はるに連れられるように、少し後ろを歩くあさひは、観光に来た旅行者のようにキョロキョロしたりはしない。

 ただでさえ目立つ格好をしてる自覚はある。

 あきらかに浮いてるんだよなぁ。早急に服を変えないと、目立って、あの影沼に目をつけられるかもしれない。玄徳先生に会うまでは、極力おとなしくしとかないとな。

「旭さん、とりあえず、ここがわたしの家です。あまり、おもてなしは出来ないですが……」

「いえ、とんでもない。少しだけ上がらせてもらいますね」

 晴さんの家。他の家とそんなに変わらないだな、晴さんは、少し家柄がいいように見えたが、平均的な家庭ということか。

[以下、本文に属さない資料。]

9 reactions in ModelSEED biochemistry, ordered through shared intermediates.

1. 2-Oxoglutarate + L-Valine <=> L-Glutamate + 3-Methyl-2-oxobutanoate
  L-Valine:2-oxoglutarate aminotransferase, rxn00903; EC 2.6.1.42, 2.6.1.6
2. NAD + CoA + 3-Methyl-2-oxobutanoate <=> NADH + CO2 + Isobutyryl-CoA
  3-methyl-2-oxobutanoate:NAD+ oxidoreductase (CoA-mehtylpropanoylating), rxn00899; EC 1.2.1.25
3. 2-Oxoglutarate + L-3-Amino-isobutyrate <=> L-Glutamate + 3-Oxo-2-methylpropanoate
  L-3-amino-isobutanoate:2-oxoglutarate aminotransferase, rxn02926; EC 2.6.1.22; dG'0 -0.4 +/- 0.5 kcal/mol (eQuilibrator)
4. 2-Oxoglutarate + L-3-Amino-isobutyrate <=> L-Glutamate + (S)-Methylmalonate semialdehyde
  L-3-amino-isobutanoate:2-oxoglutarate aminotransferase, rxn39450; EC 2.6.1.22; dG'0 -0.1 +/- 0.5 kcal/mol (eQuilibrator)
5. H2O + NAD + CoA + (S)-Methylmalonate semialdehyde <=> NADH + H+ + Propionyl-CoA + H2CO3
  RXN-11213.c, rxn17201; EC 1.2.1.27
6. H2O + (S)-3-Hydroxy-2-methylpropionyl-CoA => CoA + H+ + (S)-3-Hydroxyisobutyric acid
  3-hydroxyisobutyryl-CoA hydrolase, rxn17759; EC 3.1.2.4; dG'0 -7.0 +/- 0.4 kcal/mol (eQuilibrator)
7. NAD + (S)-3-Hydroxyisobutyric acid <=> NADH + H+ + (S)-Methylmalonate semialdehyde
  3-hydroxy-2-methylpropanoate:NAD+ oxidoreductase, rxn17758; EC 1.1.1.31; dG'0 2.0 +/- 1.1 kcal/mol (openTECR)
8. (S)-3-Hydroxy-2-methylpropionyl-CoA <=> H2O + Methacrylyl-CoA
  Methylacrylyl-CoA hydratase, rxn20198; EC 4.2.1.17; dG'0 -0.1 +/- 0.4 kcal/mol (eQuilibrator)
9. FADH2 + Methacrylyl-CoA => FAD + Isobutyryl-CoA
  isobutyryl-CoA dehydrogenase, rxn01924; EC 1.3.8.-

These steps belong to the MetaCyc pathway L-valine degradation I.
Classes: L-valine Degradation; Proteinogenic Amino Acid Degradation; Amino Acid Degradation; Degradation/Utilization/Assimilation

「あっ!わたし、両親に旭さんのこと、説明してきますので、こちらで少しお待ちください」 

「――!あ……うん」

 ドクンッと、旭の心臓が鳴る。両親……そうだった。まったく考えていないわけではなかった。ただ、やはり可能性はあると思った。

 奥のほうで、話し声が聞こえる。懐かしい声だ……ふぅ、自分を中心に考えてしまう。この世界はすべて、自分自身のためにあるんじゃないかって思ってしまう。

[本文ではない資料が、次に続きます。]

An enzyme

## Reaction
* (3S)-2,3-epoxy-2,3-dihydrosqualene = shionone

## Reactions in KEGG
* (S)-2,3-Epoxysqualene <=> Shionone (R09906)

## Substrates
* (3S)-2,3-epoxy-2,3-dihydrosqualene

## Products
* shionone

Name of this enzyme: shionone synthase
EC 5.4.99.46
Class: Isomerases > Intramolecular transferases > Transferring other groups
Systematic name: (3S)-2,3-epoxy-2,3-dihydrosqualene mutase (cyclizing, shionone-forming)

## Comment
* The enzyme gives traces of four other triterpenoids

## Orthologs
* shionone synthase (SHS, K21940)

## History
* EC 5.4.99.46 created 2011

## References
* Sawai S et al. Molecular characterization of an oxidosqualene cyclase that yields shionone, a unique tetracyclic triterpene ketone of Aster tataricus. FEBS Lett 585:1031-6 (2011) PMID:21377465
Zinc
Pleurodeles waltl, Comparative Toxicogenomics Database, MeSH D015032

Zinc results in decreased activity of protein:
- GAPDH (PMID 12798935)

 冷静に対応出来るかな?晴さんの時は、何がなんだかわからない状況だったし、こうやって覚悟して会うとなると、やっぱり緊張する。

♦︎♢♦︎♢♦︎♢

「旭!神事しんじの件、受けたんだってな。咲子と晴、連れて見にいくぞ!」

「――!吾郎さん、恥ずかしいから、当日声かけないでね」
「なに!?恥ずかしいとは何だ!横断幕も作ってるんだぞ!」

「横断幕!?それだけは絶対やめたほうがいい。吾郎さん、神事なんだよ。神聖な儀式に横断幕はマズイって。声援もダメだからね!」

「そっ……そうか?せっかく、旭の晴れ舞台なのに」

「玄徳先生に怒られるよ」

「――!それは怖いな。だが、旭!」

「何?」

「頑張れよ」

「……一射いっしゃだけだよ」

♦︎♢♦︎♢♦︎♢

 吾郎さん……吾郎さんではないのだろうけど、また会えるなんて、嬉しいな。